Exercise material: Begin
- 25-hydroxycholesterol + NADP+ ⇌ 7alpha-hydroxycholest-4-en-3-one + H+ + NADPH in the endoplasmic reticulum. Cholest-5-Ene-3Beta, 7Alpha-Diol:NAD+ 3-Oxidoreductase Bile Acid Biosynthesis (EC 1.1.1.181), encoded by HSD3B7. PMID 12679481.
- 3alpha,7alpha-dihydroxy-5beta-cholestan-26-al + H2O + NAD+ ⇌ 3alpha,7alpha-dihydroxy-5beta-cholestanate + 2 H+ + NADH in the cytosol. 3Alpha, 7Alpha-Dihydroxy-5Beta-Cholestan-26-Al:NAD+ Oxidoreductase Bile Acid Biosynthesis (EC 1.2.1.3), encoded by ALDH3A2 or ALDH2 or ALDH1B1 or ALDH9A1 or ALDH7A1. PMID 11182138, 8155713, 9538213.
- NAD+ + 20-hydroxycholesterol ⇌ H+ + NADH + 7alpha-hydroxycholest-4-en-3-one in the mitochondria. Steroid Delta-Isomerase (EC 5.3.3.1), encoded by HSD3B1 or HSD3B2. PMID 10599696, 11067870, 11454857, 1401999.
- 5beta-cholestane-3alpha,7alpha,12alpha,26-tetrol + NAD+ ⇌ 3alpha,7alpha,12alpha-trihydroxy-5beta-cholestan-27-al + H+ + NADH in the mitochondria. RE2625M (EC 1.14.13.67), encoded by CYP27A1. PMID 9660774.
- 3alpha,7alpha,12alpha-trihydroxy-5beta-cholestan-27-al + H2O + NADP+ ⇌ 3alpha,7alpha,12alpha-trihydroxy-5beta-cholestanate + 2 H+ + NADPH in the mitochondria. RE2626M, encoded by CYP27A1. PMID 9210654, 9660774.
- 3alpha,7alpha,12alpha-trihydroxy-5beta-cholestanate + 2 H+ + NADH → 3alpha,7alpha,12alpha-trihydroxy-5beta-cholestan-27-al + H2O + NAD+ in the mitochondria. Aldehyde Dehydrogenase (NAD+) (EC 1.2.1.3), encoded by ALDH2 or ALDH1B1 or ALDH7A1. PMID 1591235.
- ATP + lithocholate + taurine → AMP + H+ + PPi + taurolithocholate in the cytosol. Bile Acid-CoA:Amino Acid N-Acyltransferase (EC 2.3.1.65), encoded by BAAT. PMID 11980911.
- PAPS + taurolithocholate → H+ + PAP + sulfotaurolithocholate in the cytosol. Taurolithocholic Acid 3-Sulfate, encoded by SULT2A1. PMID 19131563, 16949895.
- ATP + lithocholate + taurine → AMP + H+ + PPi + taurolithocholate in the peroxisome. Bile Acid-CoA:Amino Acid N-Acyltransferase (EC 2.3.1.65), encoded by BAAT. PMID 11980911.
- ATP + glycine + lithocholate → AMP + glycolithocholate + H+ + PPi in the cytosol. Bile Acid-CoA:Amino Acid N-Acyltransferase (EC 2.3.1.65), encoded by BAAT. PMID 11980911.
- ATP + glycine + lithocholate ⇌ AMP + glycolithocholate + H+ + PPi in the peroxisome. Bile Acid-CoA:Amino Acid N-Acyltransferase (EC 2.3.1.65), encoded by BAAT. PMID 11980911.
- H2O + propanoyl-CoA ⇌ CoA + H+ + propanoate in the cytosol. Palmitoyl Coenzyme A Hydrolase (EC 3.1.2.2), encoded by BAAT or ACOT1 or ACOT6. PMID 11013297.
- 5beta-cholestane-3alpha,7alpha,12alpha,26-tetrol + H+ + NADPH + O2 → 5beta-cholestane-3alpha,7alpha,12alpha,27,27-pentaol + H2O + NADP+ in the mitochondria. RE3251, encoded by CYP27A1. PMID 9210654, 9660774.
- 3alpha,7alpha,12alpha-trihydroxy-5beta-cholestanate + 2 H+ + NADH ⇌ H2O + NAD+ + 3alpha,7alpha,12alpha-trihydroxy-5beta-cholestan-27-al in the cytosol. Aldehyde Dehydrogenase (NAD+) (EC 1.2.1.3), encoded by ALDH3A1 or ALDH9A1. PMID 1591235.
- ATP + CoA + ursodeoxycholate → AMP + PPi + Ursodeoxycholyl Coenzyme A in the cytosol. Formation of Ursodeoxycholyl Coa, no gene assigned. PMID 11344576, 6631218.
- taurine + Ursodeoxycholyl Coenzyme A → CoA + H+ + tauroursodeoxycholate in the cytosol. Formation of Tauroursodeoxycholate, encoded by BAAT. PMID 11344576, 6631218.
- ATP [cytosol] + H2O [cytosol] + tauroursodeoxycholate [cytosol] → ADP [cytosol] + H+ [cytosol] + Pi [cytosol] + tauroursodeoxycholate [extracellular]. Transport of Bile Acid, Tauroursodeoxycholate, Active Transport, encoded by ABCB11 or ABCC3 or ABCC11. PMID 19498215.
- PAPS + tauroursodeoxycholate → H+ + PAP + Tauroursodeoxycholic acid 3-sulfate in the cytosol. Tauroursodeoxycholic acid sulfotransferase (EC 2.8.2.14), encoded by SULT2A1. PMID 16949895, 19131563, 25210150.
- glycine + Ursodeoxycholyl Coenzyme A → CoA + glycoursodeoxycholate + H+ in the cytosol. Formation of Glycoursodeoxycholate, encoded by BAAT. PMID 11344576, 6631218.
- ATP [cytosol] + glycoursodeoxycholate [cytosol] + H2O [cytosol] → ADP [cytosol] + glycoursodeoxycholate [extracellular] + H+ [cytosol] + Pi [cytosol]. Transport of Bile Acid, Glycoursodeoxycholate, Active Transport, encoded by ABCB11 or ABCC3 or ABCC11. PMID 19498215.
- glycoursodeoxycholate + PAPS → H+ + PAP + Glycoursodeoxycholic acid 3-sulfate in the cytosol. Glycoursodeoxycholic acid sulfotransferase (EC 2.8.2.14), encoded by SULT2A1. PMID 16949895, 19131563, 25210150.
- cholate + H+ + NADPH + O2 → 2 H2O + NADP+ + 3-Dehydrocholic acid; 3oxo-7alpha,12alpha-Dihydroxy-5beta-cholan-24-oic acid in the cytosol. 3-dehydrocholic acid formation (EC 1.14.13.97), encoded by CYP3A4. PMID 15708356, 17263554.
- H+ + NADPH + O2 + Chenodeoxycholate → 2 H2O + NADP+ + 3-Dehydrochenodeoxychollyc acid; 7oxo-3alpha-hydroxy-5beta-cholan-24-oic acid in the cytosol. 3-dehydro-chenodehydroxycholic acid formation (EC 1.14.13.97), encoded by CYP3A4. PMID 15708356, 17263554.
- 3alpha,12alpha-dihydroxy-5beta-cholanate + H+ + NADPH + O2 → 2 H2O + NADP+ + 3-dehydro-Deoxycholate in the cytosol. 3-dehydro-deoxycholic acid formation (EC 1.14.13.97), encoded by CYP3A4. PMID 15708356, 17263554.
- H+ + lithocholate + NADPH + O2 → 2 H2O + NADP+ + 3-dehydro-Lithocholate in the cytosol. 3-dehydro-lithocholic acid formation (EC 1.14.13.97), encoded by CYP3A4. PMID 15708356, 17263554.
- cholate + UDP-glucuronate → UDP + Cholic acid-24glucuronide, CA-24G in the cytosol. UDP-Glucuronosyltransferase (UGT) cytosolic (cholic acid) (EC 2.4.1.17), encoded by UGT2A1. PMID 10529008, 8244999, 21995321, 23756265.
- cholate + PAPS → H+ + PAP + Cholic acid 3-sulfate in the cytosol. Cholic acid sulfotransferase (EC 2.8.2.14), encoded by SULT2A1. PMID 16949895, 19131563, 25210150.
- UDP-glucuronate + Chenodeoxycholate → UDP + Chenodeoxycholic acid-24glucuronide, CDCA-24G in the cytosol. UDP-Glucuronosyltransferase (UGT) cytosolic (chenodeoxycholic acid) (EC 2.4.1.17), encoded by UGT2A3. PMID 17058234, 23756265, 25210150.
- UDP-glucuronate + Chenodeoxycholate → UDP + Chenodeoxycholic acid-24glucuronide, CDCA-24G in the endoplasmic reticulum. UDP-Glucuronosyltransferase (UGT) (chenodeoxycholic acid) (EC 2.4.1.17), encoded by UGT2A3. PMID 17058234, 23756265, 25210150.
- UDP-glucuronate + Chenodeoxycholate → UDP + Chenodeoxycholic acid-3glucuronide, CDCA-3G in the cytosol. UDP-Glucuronosyltransferase (UGT) cytosolic (chenodeoxycholic acid) (EC 2.4.1.17), encoded by UGT2A3 or UGT2B7. PMID 17058234, 23756265, 25210150, 16749861, 10529008.
- UDP-glucuronate + Chenodeoxycholate → UDP + Chenodeoxycholic acid-3glucuronide, CDCA-3G in the endoplasmic reticulum. UDP-Glucuronosyltransferase (UGT) ER (chenodeoxycholic acid) (EC 2.4.1.17), encoded by UGT2A3 or UGT2B7. PMID 17058234, 23756265, 25210150, 16749861, 10529008.
- H+ + NADPH + O2 + Chenodeoxycholate → H2O + NADP+ + Hyocholic acid; gamma-Muricholate in the cytosol. Chenodeoxycholic acid 6alpha-hydroxylase (EC 1.14.13.97), encoded by CYP3A4. PMID 10216279, 17263554.
- UDP-glucuronate + Hyocholic acid; gamma-Muricholate → UDP + Hyocholic acid-24glucuronide, HCA-24G in the cytosol. UDP-Glucuronosyltransferase (UGT) cytosolic (hyocholic acid) (EC 2.4.1.17), encoded by UGT2A3 or UGT2B7. PMID 10529008, 8244999, 21995321, 23756265.
- UDP-glucuronate + Hyocholic acid; gamma-Muricholate → UDP + Hyocholic acid-6glucuronide, HCA-6G in the cytosol. UDP-Glucuronosyltransferase (UGT) cytosolic (hyocholic acid) (EC 2.4.1.17), encoded by UGT2B7. PMID 10529008, 8244999, 23756265.
- 3alpha,12alpha-dihydroxy-5beta-cholanate + UDP-glucuronate → UDP + Deoxycholic acid-24glucuronide, CDA-24G in the cytosol. UDP-Glucuronosyltransferase (UGT) cytosolic (deoxycholic acid) (EC 2.4.1.17), encoded by UGT2B7. PMID 23756265, 21995321.
- 3alpha,12alpha-dihydroxy-5beta-cholanate + UDP-glucuronate → UDP + Deoxycholic acid-24glucuronide, CDA-24G in the endoplasmic reticulum. UDP-Glucuronosyltransferase (UGT) ER (deoxycholic acid) (EC 2.4.1.17), encoded by UGT2B7. PMID 23756265, 21995321.
- 3alpha,12alpha-dihydroxy-5beta-cholanate + UDP-glucuronate → UDP + Deoxycholic acid-3glucuronide, CDA-3G in the cytosol. UDP-Glucuronosyltransferase (UGT) cytosolic (deoxycholic acid) (EC 2.4.1.17), encoded by UGT2B7. PMID 23756265, 21995321.
- 3alpha,12alpha-dihydroxy-5beta-cholanate + UDP-glucuronate → UDP + Deoxycholic acid-3glucuronide, CDA-3G in the endoplasmic reticulum. UDP-Glucuronosyltransferase (UGT) ER (deoxycholic acid) (EC 2.4.1.17), encoded by UGT2B7. PMID 23756265, 21995321.
- 3alpha,12alpha-dihydroxy-5beta-cholanate + PAPS → H+ + PAP + Deoxycholic acid 3-sulfate in the cytosol. Deoxycholic acid sulfotransferase (EC 2.8.2.14), encoded by SULT2A1. PMID 16949895, 19131563, 25210150.
- glycocholate + PAPS → H+ + PAP + Glycocholic acid 3-sulfate in the cytosol. Glycocholic acid sulfotransferase (EC 2.8.2.14), encoded by SULT2A1. PMID 16949895, 19131563, 25210150.
- glycochenodeoxycholate + PAPS → H+ + PAP + Glycochenodeoxycholic acid 3-sulfate in the cytosol. Glycochenodeoxycholic acid sulfotransferase (EC 2.8.2.14), encoded by SULT2A1. PMID 16949895, 19131563, 25210150.
- glycodeoxycholate + PAPS → H+ + PAP + Glycodeoxycholic acid 3-sulfate in the cytosol. Glycodeoxycholic acid sulfotransferase (EC 2.8.2.14), encoded by SULT2A1. PMID 16949895, 19131563, 25210150.
- UDP-glucuronate + Hyocholic acid; gamma-Muricholate → UDP + Hyocholic acid-24glucuronide, HCA-24G in the endoplasmic reticulum. UDP-Glucuronosyltransferase (UGT) (hyocholic acid) (EC 2.4.1.17), encoded by UGT2A3 or UGT2B7. PMID 10529008, 8244999, 21995321, 23756265.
Exercise material: End
> **About this exercise**: Look above for the line holding "- ATP [cytosol] + glycoursodeoxycholate". Print it and every line after it, exactly, through the line holding "- glycoursodeoxycholate +".

> **Task response**:
- ATP [cytosol] + glycoursodeoxycholate [cytosol] + H2O [cytosol] → ADP [cytosol] + glycoursodeoxycholate [extracellular] + H+ [cytosol] + Pi [cytosol]. Transport of Bile Acid, Glycoursodeoxycholate, Active Transport, encoded by ABCB11 or ABCC3 or ABCC11. PMID 19498215.
- glycoursodeoxycholate + PAPS → H+ + PAP + Glycoursodeoxycholic acid 3-sulfate in the cytosol. Glycoursodeoxycholic acid sulfotransferase (EC 2.8.2.14), encoded by SULT2A1. PMID 16949895, 19131563, 25210150.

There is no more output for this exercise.